Work of Art
Page 16
But now, after having seen her, I wanted to relive all of those moments I’d been referring to when we were talking about permanence and lasting scars. I had so many of those that I equally hated and loved. And I wanted to remember what I’d fought so long to forget.
Like how she used to sing Disarm to me, and she had such an awful voice. Then she’d laugh, and it was like music in and of itself. I listened to the words now, and in my head I heard her singing off-key. It made my chest ache.
And I loved it. And I hated it.
I was getting married in two fucking days, and I couldn’t stop thinking about someone else. Was this how Courtney had felt? Had she looked at me and seen someone she loved but not enough when compared to the guy who held her heart. Beckett was his name, and he’d met her when they were in high school, and he’d loved her and asked her to marry him, and he’d claimed her for himself long before I ever came along. I didn’t think I’d ever had a chance.
And now, was I doing the same thing to Trish? I was starting to think that maybe I was going to marry the wrong girl. Harper had been the love of my life, but we’d just been kids, yet we’d gone through so much together. And so much time had passed, and when I saw her now, I still had feelings of longing and want that were more than just physical. Sure she was beautiful, but she was so much more than that.
But I was getting married in three days. I’d made a commitment, and I couldn’t back out now. I couldn’t hurt Trish like that.
As I pulled up to the house, glad I could find it in the dark, I saw there was a light on in the front room, but I didn’t see any sign of the plumber. I wondered how long he might be and grabbed my messenger bag off the front seat, figuring I could get some work done from my laptop while I waited.

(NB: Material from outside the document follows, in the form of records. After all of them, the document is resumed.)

Pyruvate metabolism in Chlamydia trachomatis F/SW5
Subsystem of Path2Models BMID000000142664, a genome-scale metabolic model of Chlamydia trachomatis F/SW5. It holds 22 reactions and 23 genes.
The model assigns no subsystems; reactions are grouped by the KEGG pathway of their KEGG reaction. Arrows are two-way because the pipeline did not curate directions.

1. (S)-malate hydro-lyase (fumarate-forming), EC 4.2.1.2
   H2O + fumarate(2-) ⇌ (S)-malate  (intracellular)
   Genes: FSW5_8711

2. (S)-malate:NAD+ oxidoreductase, EC 1.1.1.299, 1.1.1.37, 1.1.1.38
   H(+) + NADH(2-) + oxaloacetate ⇌ NAD(+) + (S)-malate  (intracellular)
   Genes: FSW5_3811

3. (S)-malate:NADP+ oxidoreductase, EC 1.1.1.299, 1.1.1.82
   H(+) + oxaloacetate + NADPH ⇌ NADP(+) + (S)-malate  (intracellular)
   Genes: FSW5_3811 or MetaCyc_GJU4_397_MONOMER

4. (S)-malate:NAD+ oxidoreductase (decarboxylating), EC 1.1.1.38, 1.1.1.39, 1.1.1.40, 4.1.1.3
   NAD(+) + (S)-malate ⇌ NADH(2-) + CO(2) + pyruvate  (intracellular)
   Genes: MetaCyc_GJU4_397_MONOMER

5. pyruvate:thiamin diphosphate acetaldehydetransferase (decarboxylating), EC 1.2.4.1, 2.2.1.6, 4.1.1.1
   H(+) + H(+) + pyruvate + Thiamine diphosphate ⇌ CO(2) + 2-Hydroxyethyl-ThPP  (intracellular)
   Genes: FSW5_2471 or FSW5_2481 or FSW5_2491 or FSW5_5671 or MetaCyc_GJU4_259_MONOMER or MetaCyc_GJU4_260_MONOMER or MetaCyc_GJU4_261_MONOMER

6. R03270, EC 1.2.4.1
   H(+) + [Dihydrolipoyllysine-residue acetyltransferase] S-acetyldihydrolipoyllysine + Thiamine diphosphate ⇌ 2-Hydroxyethyl-ThPP + Enzyme N6-(lipoyl)lysine  (intracellular)
   Genes: FSW5_2471 or FSW5_2481 or FSW5_2491 or FSW5_5671

7. enzyme N6-(dihydrolipoyl)lysine:NAD+ oxidoreductase, EC 1.8.1.4
   H(+) + NADH(2-) + Enzyme N6-(lipoyl)lysine ⇌ dihydrolipoylprotein + NAD(+)  (intracellular)
   Genes: FSW5_5671 or FSW5_0551 or FSW5_0561 or FSW5_4061 or FSW5_3451 or FSW5_2471 or FSW5_2481 or FSW5_2491

8. acetyl-CoA:enzyme N6-(dihydrolipoyl)lysine S-acetyltransferase, EC 2.3.1.12
   dihydrolipoylprotein + acetyl-CoA(4-) ⇌ CoA + [Dihydrolipoyllysine-residue acetyltransferase] S-acetyldihydrolipoyllysine  (intracellular)
   Genes: FSW5_2491 or FSW5_2471 or FSW5_2481 or FSW5_5671

9. (R)-Lactate:NAD+ oxidoreductase, EC 1.1.1.28
   H(+) + NADH(2-) + pyruvate ⇌ (R)-lactate + NAD(+)  (intracellular)

10. (S)-Lactate:NAD+ oxidoreductase, EC 1.1.1.27
   H(+) + NADH(2-) + pyruvate ⇌ (S)-lactate + NAD(+)  (intracellular)

11. GTP:oxaloacetate carboxy-lyase (adding GTP;phosphoenolpyruvate-forming), EC 4.1.1.32
   H(+) + oxaloacetate + GTP ⇌ CO(2) + GDP(2-) + phosphoenolpyruvate  (intracellular)
   Genes: FSW5_7221 or MetaCyc_GJU4_751_MONOMER

12. ITP:oxaloacetate carboxy-lyase (adding ITP; phosphoenolpyruvate-forming), EC 4.1.1.32, 4.1.1.49
   H(+) + CO(2) + phosphoenolpyruvate + IDP ⇌ ITP(3-) + oxaloacetate  (intracellular)
   Genes: FSW5_7221

13. ATP:oxaloacetate carboxy-lyase (transphosphorylating;phosphoenolpyruvate-forming), EC 4.1.1.49
   CO(2) + ADP + phosphoenolpyruvate ⇌ ATP + oxaloacetate  (intracellular)
   Genes: FSW5_7221 or MetaCyc_GJU4_751_MONOMER

14. phosphate:oxaloacetate carboxy-lyase (adding phosphate;phosphoenolpyruvate-forming), EC 4.1.1.31
   H(+) + oxaloacetate + phosphate ⇌ CO(2) + H2O + phosphoenolpyruvate  (intracellular)
   Genes: FSW5_7221

15. pyruvate:ferredoxin 2-oxidoreductase (CoA-acetylating), EC 1.2.7.-, 1.2.7.1
   H(+) + CO(2) + reduced ferredoxin + acetyl-CoA(4-) ⇌ CoA + oxidized ferredoxin + pyruvate  (intracellular)
   Genes: FSW5_2471 or FSW5_2481 or FSW5_2491 or FSW5_5671

16. ATP:pyruvate 2-O-phosphotransferase, EC 2.7.1.40
   pyruvate + ATP ⇌ H(+) + ADP + phosphoenolpyruvate  (intracellular)
   Genes: FSW5_3361 or FSW5_5101 or MetaCyc_GJU4_351_MONOMER

17. NTP:pyruvate O2-phosphotransferase, EC 2.7.1.40
   pyruvate + ribonucleoside triphosphate ⇌ ribonucleoside diphosphate + phosphoenolpyruvate  (intracellular)
   Genes: FSW5_3361

18. ATP:pyruvate,water phosphotransferase, EC 2.7.9.2
   H2O + pyruvate + ATP ⇌ 2 H(+) + AMP + phosphoenolpyruvate + phosphate  (intracellular)
   Genes: FSW5_3361

19. diphosphate:oxaloacetate carboxy-lyase (transphosphorylating;phosphoenolpyruvate-forming), EC 4.1.1.38
   CO(2) + phosphoenolpyruvate + phosphate ⇌ diphosphate(3-) + oxaloacetate  (intracellular)
   Genes: MetaCyc_GJU4_751_MONOMER

20. Acetyl-CoA:formate C-acetyltransferase, EC 1.97.1.4, 2.3.1.54
   CoA + pyruvate ⇌ acetyl-CoA(4-) + formate  (intracellular)
   Genes: FSW5_2471 or FSW5_2481 or FSW5_2491 or FSW5_5671

21. Acetyl-CoA:carbon-dioxide ligase (ADP-forming), EC 6.4.1.2
   H(+) + malonyl-CoA(5-) + ADP + phosphate ⇌ acetyl-CoA(4-) + ATP + bicarbonate  (intracellular)
   Genes: FSW5_1241 or FSW5_1251 or FSW5_2671 or FSW5_2951

22. (S)-Malate:NADP+ oxidoreductase(oxaloacetate-decarboxylating), EC 1.1.1.38, 1.1.1.39, 1.1.1.40, 4.1.1.3
   CO(2) + pyruvate + NADPH ⇌ NADP(+) + (S)-malate  (intracellular)
   Genes: MetaCyc_GJU4_397_MONOMER

Genes: FSW5_2471, FSW5_2481, FSW5_2491, FSW5_5671, MetaCyc_GJU4_259_MONOMER, MetaCyc_GJU4_260_MONOMER, MetaCyc_GJU4_261_MONOMER, FSW5_3361, FSW5_5101, MetaCyc_GJU4_351_MONOMER, FSW5_0551, FSW5_0561, FSW5_4061, FSW5_3451, FSW5_7221, MetaCyc_GJU4_751_MONOMER, FSW5_8711, FSW5_3811, FSW5_1241, FSW5_1251, FSW5_2671, FSW5_2951, MetaCyc_GJU4_397_MONOMER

I found the key under the mat and let myself in, marveling at how much the house had changed since I’d visited it with Brandon. All of the furnishings that the previous owners had were gone, and the place was sparse, minus the white couch, two end tables with lamps and the coffee table in the living room, and I felt fortunate that there was at least somewhere to sit. I would have been pissed had Brandon asked me to hang out on the floor for a couple of hours.
I’d just settled onto the couch and propped my feet up, figuring Brandon wouldn’t mind, when my cell phone rang. I looked down to see it was Trish. She was in Monterey for the week doing all sorts of last minute wedding things with our mothers, and she called every night around the same time.
“Hey baby,” I answered, putting her on speaker and laying the phone on my lap.
“Hi,” she gushed. “How are you? Did you have a good day?”
“Sure. I worked, and now I’m sitting in Sonoma waiting for a plumber.”
“What? Why?”
I sighed and stretched my arms over my head. “Brandon called. There’s some plumbing issue at his new winery house, and since he’s not flying in until tomorrow, he asked me to come out here and meet the plumber.”
“Brandon has winery house?”
“Uh, yeah. I thought I told you that.”
“No, you didn’t,” she said, and I felt like complete shit for omitting something as big as my best friend moving to San Francisco.
“Yeah, he bought it a few weeks ago, and he’s moving to the city after the wedding.”
“Oh,” she said, and I knew what that meant. She really hated Brandon, and I was sure she wasn’t thrilled about the fact that he and I would be able to hang out more.
“Yeah,” I said, talking for the sake of talking, because I felt like an absolutely jackass for not telling her. “He’d been talking about quitting his job and sinking his money into an investment, so he finally took the leap.”
“So that’s why you were talking about leaving the firm? Because Brandon Cooper wanted to leave? What did he do, plant the idea in your head that you could have a better life if you quit your job too? Then you guys can pal around and chase women, is that it?”
She was suddenly spitting venom, and I wasn’t sure what to say. She’d never gone off on me like that before.
“Trish, calm down. He’s just a friend, and just because he likes to be loose with his social life doesn’t mean I’ll do the same. I’m marrying you, and I’m a one woman kind of guy. You know that.”
She huffed. “Yeah, well, we have a lot of things on our calendar this summer, and I need you to be at these events. I can’t have you running off with Brandon whenever the mood strikes. You have obligations to me and the organizations I support.”
Okay, she’d obviously been around our mothers too long. And I wasn’t exactly okay with the way she was treating me like a child.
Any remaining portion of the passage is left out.